- To do -
From the entries below, copy every line that has the word "molecule".

- Records drawn from a dataset -
====

Set: 20502458-TableS6a
Species: Homo sapiens
Database: Harmonizome dataset GeneSigDB Published Gene Signatures
Study: PMID:20502458
Link: http://genesigdb.org/genesigdb/signaturedetail.jsp?signatureId=20502458-TableS6a
Set type: PubMedID
Association: gene-PubMedID associations by PubMedID of publication reporting gene signature
Measurement: association by data aggregation

Genes (116):
- ACAP1 (ArfGAP with coiled-coil, ankyrin repeat and PH domains 1)
- AICDA (activation induced cytidine deaminase)
- ANKRD36B (ankyrin repeat domain 36B)
- ANO9 (anoctamin 9)
- ANP32B (acidic nuclear phosphoprotein 32 family member B)
- ANXA2R (annexin A2 receptor)
- ATP2A3 (ATPase sarcoplasmic/endoplasmic reticulum Ca2+ transporting 3)
- BANK1 (B cell scaffold protein with ankyrin repeats 1)
- BCAS4 (breast carcinoma amplified sequence 4)
- BLK (BLK proto-oncogene, Src family tyrosine kinase)
- BTLA (B and T lymphocyte associated)
- BTN3A1 (butyrophilin subfamily 3 member A1)
- CARD8 (caspase recruitment domain family member 8)
- CASP2 (caspase 2)
- CCDC126 (coiled-coil domain containing 126)
- CCR6 (C-C motif chemokine receptor 6)
- CD19 (CD19 molecule)
- CD22 (CD22 molecule)
- CD79A (CD79a molecule)
- CD79B (CD79b molecule)
- CLEC2D (C-type lectin domain family 2 member D)
- CLEC4M (C-type lectin domain family 4 member M)
- CLECL1 (C-type lectin like 1)
- CR1 (complement C3b/C4b receptor 1 (Knops blood group))
- CR2 (complement C3d receptor 2)
- CSK (C-terminal Src kinase)
- CXCR5 (C-X-C motif chemokine receptor 5)
- DEF6 (DEF6 guanine nucleotide exchange factor)
- DOCK8 (dedicator of cytokinesis 8)
- FAM30A (family with sequence similarity 30 member A)
- FCAMR (Fc alpha and mu receptor)
- FCER2 (Fc epsilon receptor II)
- FCHO1 (FCH and mu domain containing endocytic adaptor 1)
- FCRL1 (Fc receptor like 1)
- FCRL2 (Fc receptor like 2)
- FCRL3 (Fc receptor like 3)
- FCRL5 (Fc receptor like 5)
- GMDS (GDP-mannose 4,6-dehydratase)
- GP1BA (glycoprotein Ib platelet subunit alpha)
- GRK6 (G protein-coupled receptor kinase 6)
- HIPK4 (homeodomain interacting protein kinase 4)
- HVCN1 (hydrogen voltage gated channel 1)
- IGHD (immunoglobulin heavy constant delta)
- IGHG1 (immunoglobulin heavy constant gamma 1 (G1m marker))
- IKZF1 (IKAROS family zinc finger 1)
- IKZF3 (IKAROS family zinc finger 3)
- IL16 (interleukin 16)
- INPP5D (inositol polyphosphate-5-phosphatase D)
- IRAG2 (inositol 1,4,5-triphosphate receptor associated 2)
- IRF4 (interferon regulatory factor 4)
- ITGB7 (integrin subunit beta 7)
- KCNQ5 (potassium voltage-gated channel subfamily Q member 5)
- KMO (kynurenine 3-monooxygenase)
- LAT (linker for activation of T cells)
- LILRA4 (leukocyte immunoglobulin like receptor A4)
- LRRC4 (leucine rich repeat containing 4)
- LRRK1 (leucine rich repeat kinase 1)
- LTB (lymphotoxin beta)
- LY9 (lymphocyte antigen 9)
- MAP4K1 (mitogen-activated protein kinase kinase kinase kinase 1)
- MIR142 (microRNA 142)
- MOB3A (MOB kinase activator 3A)
- MS4A1 (membrane spanning 4-domains A1)
- MYO1G (myosin IG)
- NEIL1 (nei like DNA glycosylase 1)
- NIBAN3 (niban apoptosis regulator 3)
- NLRP1 (NLR family pyrin domain containing 1)
- P2RY10 (P2Y receptor family member 10)
- PARVG (parvin gamma)
- PASK (PAS domain containing serine/threonine kinase)
- PAX5 (paired box 5)
- PIK3CD (phosphatidylinositol-4,5-bisphosphate 3-kinase catalytic subunit delta)
- PITPNC1 (phosphatidylinositol transfer protein cytoplasmic 1)
- PLA2G2D (phospholipase A2 group IID)
- PNOC (prepronociceptin)
- PRKD2 (protein kinase D2)
- PSD4 (pleckstrin and Sec7 domain containing 4)
- PSIP1 (PC4 and SRSF1 interacting protein 1)
- PTK2B (protein tyrosine kinase 2 beta)
- PTPRCAP (protein tyrosine phosphatase receptor type C associated protein)
- RASAL3 (RAS protein activator like 3)
- RBP5 (retinol binding protein 5)
- RCSD1 (RCSD domain containing 1)
- RELT (RELT TNF receptor)
- RFX5 (regulatory factor X5)
- RGS13 (regulator of G protein signaling 13)
- RN7SK (RNA component of 7SK nuclear ribonucleoprotein)
- SCGB3A1 (secretoglobin family 3A member 1)
- SERINC4 (serine incorporator 4)
- SERPINA5 (serpin family A member 5)
- SERPINA9 (serpin family A member 9)
- SIRPG (signal regulatory protein gamma)
- SIT1 (signaling threshold regulating transmembrane adaptor 1)
- SKAP1 (src kinase associated phosphoprotein 1)
- SLAMF1 (signaling lymphocytic activation molecule family member 1)
- SLC1A2 (solute carrier family 1 member 2)
- SNX22 (sorting nexin 22)
- SNX29P1 (sorting nexin 29 pseudogene 1)
- SPIB (Spi-B transcription factor)
- STAP1 (signal transducing adaptor family member 1)
- STRBP (spermatid perinuclear RNA binding protein)
- SUSD3 (sushi domain containing 3)
- TBC1D10C (TBC1 domain family member 10C)
- TCL1A (TCL1 family AKT coactivator A)
- TIMD4 (T cell immunoglobulin and mucin domain containing 4)
- TLR10 (toll like receptor 10)
- TMED8 (transmembrane p24 trafficking protein family member 8)
- TNFRSF9 (TNF receptor superfamily member 9)
- TRAF3 (TNF receptor associated factor 3)
- TXK (TXK tyrosine kinase)
- UHRF2 (ubiquitin like with PHD and ring finger domains 2)
- VPREB3 (V-set pre-B cell surrogate light chain 3)
- ZBTB1 (zinc finger and BTB domain containing 1)
- ZBTB25 (zinc finger and BTB domain containing 25)
- ZNF318 (zinc finger protein 318)
- ZNF800 (zinc finger protein 800)
positive regulation of synaptonemal complex assembly
Caenorhabditis elegans, Gene Ontology annotations

Any process that activates or increases the frequency, rate or extent of synaptonemal complex assembly.

Identifier: GO:1905088
Synonyms: positive regulation of synaptonemal complex formation; up regulation of synaptonemal complex assembly; up regulation of synaptonemal complex formation; up-regulation of synaptonemal complex assembly; up-regulation of synaptonemal complex formation; upregulation of synaptonemal complex assembly
Parent terms: is a positive regulation of cellular component biogenesis; is a positive regulation of cell cycle process; is a regulation of synaptonemal complex assembly; is a positive regulation of reproductive process; is a positive regulation of chromosome organization
Regulates: positively regulates synaptonemal complex assembly
Aspect: biological process
Evidence codes: IMP mutant phenotype

Genes annotated directly (1):
- scc-2 (Nipped-B-like protein scc-2): involved in, IMP PMID:21856158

====

- Task answer -
- CD19 (CD19 molecule)
- CD22 (CD22 molecule)
- CD79A (CD79a molecule)
- CD79B (CD79b molecule)
- SLAMF1 (signaling lymphocytic activation molecule family member 1)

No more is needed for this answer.